Special Message 〜作家としての喜多川泰〜
 
新聞や雑誌のインタビューでよく聞かれることの一つに、「喜多川さんは作品を書くときに気をつけていることはありますか?」という質問がある。僕はいつもこう答える。

「初めて本を読む人に『本って、いい…』と思ってもらうために本を書いています」

いろんな場面で「昔からさぞかし本が好きだったんでしょう?」と聞かれることが多いが、実は全くの反対。子供の頃から外で遊ぶことしか考えていなくて、おぼえている限りで小中高と読み切った本はなかったような気がする。夏休みの読書感想文は5年連続同じ本で書いた(笑)。大学時代はさすがに気になる本を数冊読むことはしたが、それでも本を読む人ですかと聞かれたら「いいえ」と答えただろう。その程度の読書量しかなかった。

僕が読書の素晴らしさに気づいたのは28歳と結構遅い。それまでは、本を読むことによって自分の人生がどう変わるかなんて考えもしなかった。むしろ「本なんて読んだって仕方がない」と本気で思っていたのだから恐ろしい(笑)。きっかけは、起業だ。

1998年、僕は会社を作った。起業する人は「自分はうまく会社を経営することができる」という絶対の自信がある人だ。そうでなければ起業なんてできない。当時の僕も相当自信があった。ところが、実際に動き出した会社は、何一つ自分の思い通りに行くことがなく、船出と共に危機に直面した。やることなすことうまくいかず、自分ではどうしていいのかわからない状態になって始めて僕は素直になることができた。

「本を読んでみよう」

そして出会う本すべてから、勇気と知恵を得て自分の経営に活かしていった。もちろんすぐに経営が良くなったわけではなかったが、自分が新しい自分に生まれ変わっていくのが感じられた。僕は本を読むことによって生まれ変わったと言っていいほどの変化が自分の中で起こるのを感じた。人間が変われば、すべてが変わっていく。会社の存在理由や、仕事に対する考え方。一緒に働く仲間や、僕の塾に通ってくれた生徒と保護者に対する思いも、出会った人に対する感謝…すべてが変わっていった。そうして、僕の会社は徐々に多くの人たちに愛される会社に変わっていった。

そのときに出会った数々の本にはほんとうに感謝している。もし、最初に出会った本がつまらない本だったら、「やっぱり本を読んでもしょうがない」と本を読むのをやめてしまったかもしれない。僕にはそのときの思いが強く心に残っている。

僕が作家として活動をはじめたのは2004年。最初に書いた作品は、自分の周りにいる人だけに読んでもらうつもりで書いてみた。完成した作品を読んだ僕の周囲の人たちは全員が絶賛した。(その作品は「上京物語」としてディスカヴァー社から出版されている)もちろんお世辞も半分あっただろうが、もしかしたら…という思いが僕の中に生まれた。「自分が書いたものがもしかしたら世の中の人を幸せにするかもしれない」という思いと「別に自分じゃなくてもいいんじゃないか」という思いが半々だった。それでも、もし僕の書くものが世の中の役に立つものなら、その作品が世の中の人の目の前に並ぶための努力を怠るのはダメな気がした。自分ではその判断がつかなかったので、出版社さんにゆだねようと思った。結果はご存じの通りである。僕は今、作家としてたくさんの作品を出させていただいている。

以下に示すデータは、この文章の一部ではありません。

Organism: Homo sapiens
Source: miEAA, GO Annotations indirect mature

microRNAs (416):
hsa-let-7a-3p, hsa-let-7b-3p, hsa-let-7b-5p, hsa-let-7c-3p, hsa-let-7c-5p, hsa-let-7e-5p, hsa-let-7f-1-3p, hsa-let-7f-2-3p, hsa-let-7f-5p, hsa-miR-1-3p, hsa-miR-100-5p, hsa-miR-101-3p, hsa-miR-101-5p, hsa-miR-106a-5p, hsa-miR-106b-5p, hsa-miR-10a-5p, hsa-miR-1185-1-3p, hsa-miR-1185-2-3p, hsa-miR-1207-5p, hsa-miR-122-5p, hsa-miR-1229-3p, hsa-miR-122b-5p, hsa-miR-1231, hsa-miR-1233-5p, hsa-miR-1238-5p,
hsa-miR-124-3p, hsa-miR-1245a, hsa-miR-1246, hsa-miR-1251-5p, hsa-miR-1252-3p, hsa-miR-1253, hsa-miR-125a-5p, hsa-miR-125b-5p, hsa-miR-126-3p, hsa-miR-1264, hsa-miR-1273h-5p, hsa-miR-1277-5p, hsa-miR-1279, hsa-miR-128-3p, hsa-miR-129-1-3p, hsa-miR-129-5p, hsa-miR-1296-3p, hsa-miR-1297, hsa-miR-1301-3p, hsa-miR-1305, hsa-miR-1306-5p, hsa-miR-130b-5p, hsa-miR-132-3p, hsa-miR-1324, hsa-miR-133a-5p,
hsa-miR-133b, hsa-miR-138-5p, hsa-miR-140-5p, hsa-miR-142-3p, hsa-miR-142-5p, hsa-miR-144-3p, hsa-miR-149-3p, hsa-miR-149-5p, hsa-miR-150-5p, hsa-miR-155-3p, hsa-miR-155-5p, hsa-miR-15a-5p, hsa-miR-15b-5p, hsa-miR-16-5p, hsa-miR-17-5p, hsa-miR-181a-5p, hsa-miR-181b-5p, hsa-miR-181c-5p, hsa-miR-181d-5p, hsa-miR-182-5p, hsa-miR-1827, hsa-miR-183-5p, hsa-miR-185-5p, hsa-miR-186-3p, hsa-miR-18a-3p,
hsa-miR-18a-5p, hsa-miR-18b-5p, hsa-miR-1909-3p, hsa-miR-190a-3p, hsa-miR-1910-3p, hsa-miR-1910-5p, hsa-miR-1915-5p, hsa-miR-192-5p, hsa-miR-193a-5p, hsa-miR-193b-3p, hsa-miR-194-5p, hsa-miR-195-5p, hsa-miR-196b-5p, hsa-miR-199a-3p, hsa-miR-199a-5p, hsa-miR-199b-5p, hsa-miR-19b-3p, hsa-miR-200b-3p, hsa-miR-200c-3p, hsa-miR-203a-3p, hsa-miR-204-5p, hsa-miR-20a-5p, hsa-miR-20b-3p, hsa-miR-20b-5p, hsa-miR-211-5p,
hsa-miR-2115-3p, hsa-miR-215-5p, hsa-miR-216a-5p, hsa-miR-217-5p, hsa-miR-218-5p, hsa-miR-219a-1-3p, hsa-miR-219b-3p, hsa-miR-22-3p, hsa-miR-221-3p, hsa-miR-222-3p, hsa-miR-223-3p, hsa-miR-223-5p, hsa-miR-224-5p, hsa-miR-2276-3p, hsa-miR-23b-3p, hsa-miR-2467-3p, hsa-miR-25-3p, hsa-miR-2681-5p, hsa-miR-26a-1-3p, hsa-miR-26a-5p, hsa-miR-26b-5p, hsa-miR-27a-3p, hsa-miR-297, hsa-miR-29a-3p, hsa-miR-29a-5p,
hsa-miR-29b-3p, hsa-miR-29c-3p, hsa-miR-302c-5p, hsa-miR-302f, hsa-miR-3065-3p, hsa-miR-30a-3p, hsa-miR-30a-5p, hsa-miR-30b-3p, hsa-miR-30b-5p, hsa-miR-30c-1-3p, hsa-miR-30c-2-3p, hsa-miR-30c-5p, hsa-miR-30d-5p, hsa-miR-30e-5p, hsa-miR-3128, hsa-miR-3133, hsa-miR-3136-3p, hsa-miR-3137, hsa-miR-3143, hsa-miR-3144-3p, hsa-miR-3152-3p, hsa-miR-3157-3p, hsa-miR-3173-3p, hsa-miR-3177-5p, hsa-miR-3183,
hsa-miR-3188, hsa-miR-3196, hsa-miR-3198, hsa-miR-32-3p, hsa-miR-324-3p, hsa-miR-324-5p, hsa-miR-325, hsa-miR-328-5p, hsa-miR-331-3p, hsa-miR-338-5p, hsa-miR-33a-3p, hsa-miR-346, hsa-miR-34a-3p, hsa-miR-34a-5p, hsa-miR-34b-3p, hsa-miR-34c-5p, hsa-miR-3529-3p, hsa-miR-3606-3p, hsa-miR-361-5p, hsa-miR-3612, hsa-miR-3677-5p, hsa-miR-3680-5p, hsa-miR-3686, hsa-miR-3689a-3p, hsa-miR-3689b-3p,
hsa-miR-3689c, hsa-miR-369-3p, hsa-miR-373-3p, hsa-miR-374a-5p, hsa-miR-374b-5p, hsa-miR-375-3p, hsa-miR-376c-3p, hsa-miR-377-3p, hsa-miR-378a-5p, hsa-miR-383-3p, hsa-miR-383-5p, hsa-miR-3924, hsa-miR-3926, hsa-miR-3929, hsa-miR-3938, hsa-miR-409-3p, hsa-miR-409-5p, hsa-miR-410-3p, hsa-miR-421, hsa-miR-425-5p, hsa-miR-4262, hsa-miR-4264, hsa-miR-4268, hsa-miR-4280, hsa-miR-4288,
hsa-miR-429, hsa-miR-4300, hsa-miR-4309, hsa-miR-4312, hsa-miR-432-5p, hsa-miR-4328, hsa-miR-4428, hsa-miR-4433b-3p, hsa-miR-4438, hsa-miR-4447, hsa-miR-4454, hsa-miR-4465, hsa-miR-4468, hsa-miR-4472, hsa-miR-4474-5p, hsa-miR-4476, hsa-miR-4478, hsa-miR-4481, hsa-miR-4492, hsa-miR-4498, hsa-miR-449a, hsa-miR-449b-5p, hsa-miR-4517, hsa-miR-4524b-3p, hsa-miR-4527,
hsa-miR-4537, hsa-miR-4635, hsa-miR-4641, hsa-miR-4643, hsa-miR-4649-3p, hsa-miR-4651, hsa-miR-4652-3p, hsa-miR-4684-5p, hsa-miR-4694-5p, hsa-miR-4695-5p, hsa-miR-4720-5p, hsa-miR-4722-5p, hsa-miR-4723-3p, hsa-miR-4724-5p, hsa-miR-4728-5p, hsa-miR-4735-3p, hsa-miR-4743-3p, hsa-miR-4745-5p, hsa-miR-4747-3p, hsa-miR-4755-5p, hsa-miR-4756-3p, hsa-miR-4758-5p, hsa-miR-4763-3p, hsa-miR-4765, hsa-miR-4768-3p,
hsa-miR-4772-3p, hsa-miR-4775, hsa-miR-4781-3p, hsa-miR-4789-3p, hsa-miR-4789-5p, hsa-miR-4793-5p, hsa-miR-4796-3p, hsa-miR-4797-3p, hsa-miR-4797-5p, hsa-miR-4799-3p, hsa-miR-483-3p, hsa-miR-483-5p, hsa-miR-485-5p, hsa-miR-496, hsa-miR-497-5p, hsa-miR-498-5p, hsa-miR-4999-3p, hsa-miR-5001-5p, hsa-miR-5006-3p, hsa-miR-5007-3p, hsa-miR-501-5p, hsa-miR-5011-5p, hsa-miR-511-3p, hsa-miR-513a-3p, hsa-miR-513c-3p,
hsa-miR-517-5p, hsa-miR-518a-5p, hsa-miR-5193, hsa-miR-519a-3p, hsa-miR-519b-3p, hsa-miR-519c-3p, hsa-miR-519d-3p, hsa-miR-520c-3p, hsa-miR-520g-3p, hsa-miR-520h, hsa-miR-526b-3p, hsa-miR-527, hsa-miR-543, hsa-miR-548at-5p, hsa-miR-548c-3p, hsa-miR-548e-5p, hsa-miR-548q, hsa-miR-548s, hsa-miR-551b-5p, hsa-miR-555, hsa-miR-5580-3p, hsa-miR-5581-3p, hsa-miR-5584-3p, hsa-miR-5586-3p, hsa-miR-5588-5p,
hsa-miR-5591-5p, hsa-miR-567, hsa-miR-568, hsa-miR-5680, hsa-miR-5681b, hsa-miR-5683, hsa-miR-5689, hsa-miR-5692b, hsa-miR-5692c, hsa-miR-5697, hsa-miR-571, hsa-miR-572, hsa-miR-574-3p, hsa-miR-574-5p, hsa-miR-595, hsa-miR-601, hsa-miR-605-5p, hsa-miR-6077, hsa-miR-6079, hsa-miR-608, hsa-miR-6081, hsa-miR-6083, hsa-miR-6090, hsa-miR-6131, hsa-miR-615-3p,
hsa-miR-616-5p, hsa-miR-623, hsa-miR-628-3p, hsa-miR-632, hsa-miR-650, hsa-miR-6503-5p, hsa-miR-6504-3p, hsa-miR-6507-3p, hsa-miR-6511a-5p, hsa-miR-6512-5p, hsa-miR-660-3p, hsa-miR-665, hsa-miR-6722-3p, hsa-miR-6726-5p, hsa-miR-6729-3p, hsa-miR-6741-5p, hsa-miR-6746-5p, hsa-miR-6755-5p, hsa-miR-6756-5p, hsa-miR-6757-3p, hsa-miR-6759-3p, hsa-miR-6766-5p, hsa-miR-6769b-3p, hsa-miR-6771-5p, hsa-miR-6778-5p,
hsa-miR-6779-5p, hsa-miR-6780a-5p, hsa-miR-6782-5p, hsa-miR-6785-5p, hsa-miR-6787-3p, hsa-miR-6788-5p, hsa-miR-6795-5p, hsa-miR-6799-5p, hsa-miR-6808-5p, hsa-miR-6813-3p, hsa-miR-6818-5p, hsa-miR-6820-5p, hsa-miR-6827-5p, hsa-miR-6828-5p, hsa-miR-6832-3p, hsa-miR-6835-5p, hsa-miR-6840-3p, hsa-miR-6841-5p, hsa-miR-6867-5p, hsa-miR-6868-5p, hsa-miR-6872-3p, hsa-miR-6875-3p, hsa-miR-6876-5p, hsa-miR-6883-5p, hsa-miR-6884-5p,
hsa-miR-6885-3p, hsa-miR-6885-5p, hsa-miR-6886-3p, hsa-miR-6887-5p, hsa-miR-6891-5p, hsa-miR-6893-5p, hsa-miR-7-5p, hsa-miR-7106-5p, hsa-miR-7109-5p, hsa-miR-7151-3p, hsa-miR-7155-3p, hsa-miR-7160-5p, hsa-miR-744-5p, hsa-miR-762, hsa-miR-769-5p, hsa-miR-7978, hsa-miR-802, hsa-miR-8063, hsa-miR-8064, hsa-miR-8065, hsa-miR-8070, hsa-miR-8079, hsa-miR-8485, hsa-miR-874-3p, hsa-miR-877-3p,
hsa-miR-887-5p, hsa-miR-9-5p, hsa-miR-920, hsa-miR-92a-3p, hsa-miR-93-5p, hsa-miR-935, hsa-miR-938, hsa-miR-940, hsa-miR-942-5p, hsa-miR-944, hsa-miR-9500, hsa-miR-96-5p, hsa-miR-98-3p, hsa-miR-99a-5p, hsa-miR-99b-3p, hsa-miR-99b-5p

microRNA set: regulation of cellular response to heat (GO:1900034)
glur2
Homo sapiens, Harmonizome dataset GeneRIF Biological Term Annotations

Set type: biological term
Association: gene-biological term associations from literature-supported statements describing functions of genes
Measurement: association by literature curation

Genes (14):
- ADARB1 (adenosine deaminase RNA specific B1)
- BDNF (brain derived neurotrophic factor)
- CACNG2 (calcium voltage-gated channel auxiliary subunit gamma 2)
- CHRM1 (cholinergic receptor muscarinic 1)
- GRIA1 (glutamate ionotropic receptor AMPA type subunit 1)
- GRIA2 (glutamate ionotropic receptor AMPA type subunit 2)
- GRIA3 (glutamate ionotropic receptor AMPA type subunit 3)
- GRIA4 (glutamate ionotropic receptor AMPA type subunit 4)
- GRIN1 (glutamate ionotropic receptor NMDA type subunit 1)
- HTR1A (5-hydroxytryptamine receptor 1A)
- NSF (N-ethylmaleimide sensitive factor, vesicle fusing ATPase)
- PICALM (phosphatidylinositol binding clathrin assembly protein)
- REST (RE1 silencing transcription factor)
- SP1 (Sp1 transcription factor)
# hydroxytrimethyllysine aldolase activity

Organism: Bos taurus
Source: Gene Ontology annotations
Aspect: molecular function
Evidence codes: IEA electronic annotation; ISS sequence or structural similarity

Catalysis of the reaction: (3S)-3-hydroxy-N(6),N(6),N(6)-trimethyl-L-lysine = 4-(trimethylamino)butanal + glycine.

Genes annotated directly (3):
- SHMT1 (serine hydroxymethyltransferase 1): enables, IEA; ISS
- SHMT2 (serine hydroxymethyltransferase 2): enables, IEA
- THA1 (threonine aldolase 1): enables, IEA

Identifier: GO:0120567
Synonyms: HTMLA
Parent terms: is a aldehyde-lyase activity
Gene list: Acquired Immunodeficiency Syndrome AIDS
Species: Homo sapiens
Database: Enrichr library MAGMA Drugs and Diseases
Set type: genes mapped to variants associated with a trait
Resource: https://github.com/nybell/drugsets/tree/main/DATA/GENESETS

Genes (31):
IL10, CYP1A2, ABCG2, SLC22A6, CYP2E1, PRL, ENOSF1, SLC22A7, SLC22A8, POR, CYP2D6, CYP2A6, CXCL10, SLC28A1, TK1, SLC22A11, ABCC5, FLT3, ABCC1, NME2, TERT, CYP2C19, ABCC4, DTYMK, CYP2B6,
ABCB1, SLC28A3, CYP2C9, UGT2B7, CYP3A4, NME1
# GATA12 binding targets

Organism: Arabidopsis thaliana
Source: Plant Cistrome DAP-seq (O'Malley et al. 2016)
Assay: DAP-seq on PCR-amplified, unmethylated leaf genomic DNA
Peaks: 863
Target rule: peak summit from 1,000 bp upstream to 200 bp downstream of the gene start

Genes with a peak near their start (261):
HSP91, AT5G57460, AT1G27710, MSRB7, MTO3, AT5G35926, AT59, AT2G01010, AT1G16790, AT5G14050, DEG16, AT3G43110, AT3G61010, NET1A, RCE1, BSMT1, PDIL5-2, AT2G41250, AT5G45290, AT1G02965, AT3G43432, AT3G46600, AT2G03930, AT5G24490, HSBP,
XRCC3, RS31a, AT4G01920, AT5G58450, AT1G80360, SUB1, AT4G12930, AT4G24380, SETH2, LCR53, TUA4, CLE14, AT1G02020, AT4G31420, EIF4B1, DL1C, AT4G18030, CNGC17, AT3G17400, AT1G50000, AT1G32650, AT4G24370, AT1G21327, AT5G43455, LCR75,
AT5G40040, AT3G61180, AT1G10400, AT3G56750, VAG2, SMT3, AT2G33950, AT4G12940, FDM3, AT2G24780, AT1G14430, TCP1, AT2G44060, CPK2, CLPX, AT5G39990, NAI2, AT5G62340, AT1G32660, SP1L3, AT1G54530, AT1G21738, GASA4, AT1G75960, AT5G49540,
GRF3, GTE2, RRP4, TUA2, AT4G19900, PPCK1, NUDT11, ATGRIP, AT1G62020, AT1G72030, COL3, ZIP4, ADK2, AT1G51400, AT3G62285, ACBP6, AT1G50575, MYB104, AT5G42530, FACE2, AT1G69510, SHM4, AT4G12640, ALS3, AT4G09190,
AT4G10265, HTA7, AT4G14272, AGD6, AT4G02540, MIR774a, WRKY36, AT3G14780, TUA3, MSRB9, MCC1, AT1G32220, AT4G29735, AT4G01200, ORC1B, AT3G53010, AT2G08986, BGLU22, PIN1AT, AT2G41360, EGY2, AT5G44585, AT1G71410, STR16, AT3G41979,
AT3G49720, MIR403, AT4G10260, AT3G54400, AT3G16650, MTHFR1, AT2G40280, AT1G74370, AT2G46560, AT5G24480, AT4G02725, AXS2, PEN2, AT3G18779, PR5, AT3G05220, MYB89, AT2G16586, AT4G12840, AT5G40645, KINESIN-13A, AT5G46630, AT1G26300, AT3G28715, AT3G55890,
AT4G18070, AT4G18060, AT3G50123, SYP124, AT1G60070, AT3G58860, UGP2, FZR3, AT2G21390, AT5G20885, ITPK4, AT2G01021, AT4G12270, SEP2, VAP27-1, AT1G04700, AT4G00390, CYP71A14, AT1G70270, AT3G16750, AT2G45780, NPX1, AT5G17190, CNX2, AT1G14070,
AT1G27540, AT1G61170, AT2G01020, NFXL2, AT5G47480, GNA1, BZIP53, AT1G04430, AT1G24300, MEE55, AT4G04601, AT4G03090, AT3G44428, AT5G39250, AT2G15240, AT5G02385, AT5G35740, SCD1, ABCI17, UGD3, AT4G17540, AT3G19508, DRL1, MUR1, AT3G46875,
AT5G14430, AT3G54120, AT5G65570, SCPL27, AT3G02510, TIC21, RPA70D, AT5G27967, AT5G58210, AT5G28740, AT5G34870, AT5G61620, CNX1, AT1G14650, AT1G76640, MIR859, CJD1, AT2G33430, AT3G62422, AT1G07070, AT2G39960, AGL104, GH9B5, AT2G01023, CSI1,
AT3G42786, AT5G47360, CYP79A4P, AT1G53660, AT3G43240, AT4G31430, AT2G17705, AT2G07687, AT3G62280, AT1G65907, GONST4, AT5G16300, AT4G38250, AT5G46020, AT5G61910, AT5G49250, AT5G10340, AT4G12850, AT3G01160, AT1G79100, UBQ1, AT5G17960, AT5G59945, AT2G01100, AT4G03150,
MIR822, AT1G14060, AGF1, SNM1, AT5G56120, AT5G26680, OXS3, AT5G59450, RAN3, AT1G11560, AT1G72020

Family: C2C2gata
Product: GATA transcription factor 12
GEO sample: GSM1925208
# cellularization (GO:0007349)

Organism: Drosophila melanogaster
Source: FlyEnrichr library GO Biological Process GeneRIF
Set type: genes linked to the term through PubMed papers that mention both

Genes (15):
- aPKC (atypical protein kinase C)
- Atg1 (Autophagy-related 1)
- baz (bazooka)
- Ced-12 (Ced-12)
- cno (canoe)
- CycT (Cyclin T)
- dunk (disrupted underground network)
- par-1 (par-1)
- Pi3K92E (Phosphatidylinositol 3-kinase 92E)
- Rab8 (Rab8)
- Shmt (Serine hydroxymethyl transferase)
- spg (sponge)
- sqh (spaghetti squash)
- sstn (stepping stone)
- tor (torso)
# myristoyltransferase activity (GO:0019107)

Organism: Homo sapiens
Source: miEAA, GO Annotations indirect mature

microRNAs (6):
- hsa-miR-23b-3p
- hsa-miR-744-5p
- hsa-miR-30d-5p
- hsa-miR-615-3p
- hsa-miR-186-5p
- hsa-miR-193b-3p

きっと僕は昔の僕に向かって本を書いているのだろう。「本なんて読んだって…」と素直になれずにいる僕に「こんな本を読んだら、人生変わるかもよ…」と言いながら手渡せるような本を…

実際に講演会などで出会う多くの方から「喜多川さんの作品がきっかけで本を読むようになりました」と声をかけてもらうことが多いのは、僕にとってほんとうに光栄なことだ。これからも僕は初めて本を読む人にとっての「本の世界への入り口」として喜多川作品を書き続けていこうと思う。

一冊の本との出会いで人生は変わる。そんな出会いを喜多川泰の作品で経験してくれる人が増えてくれれば僕は嬉しい。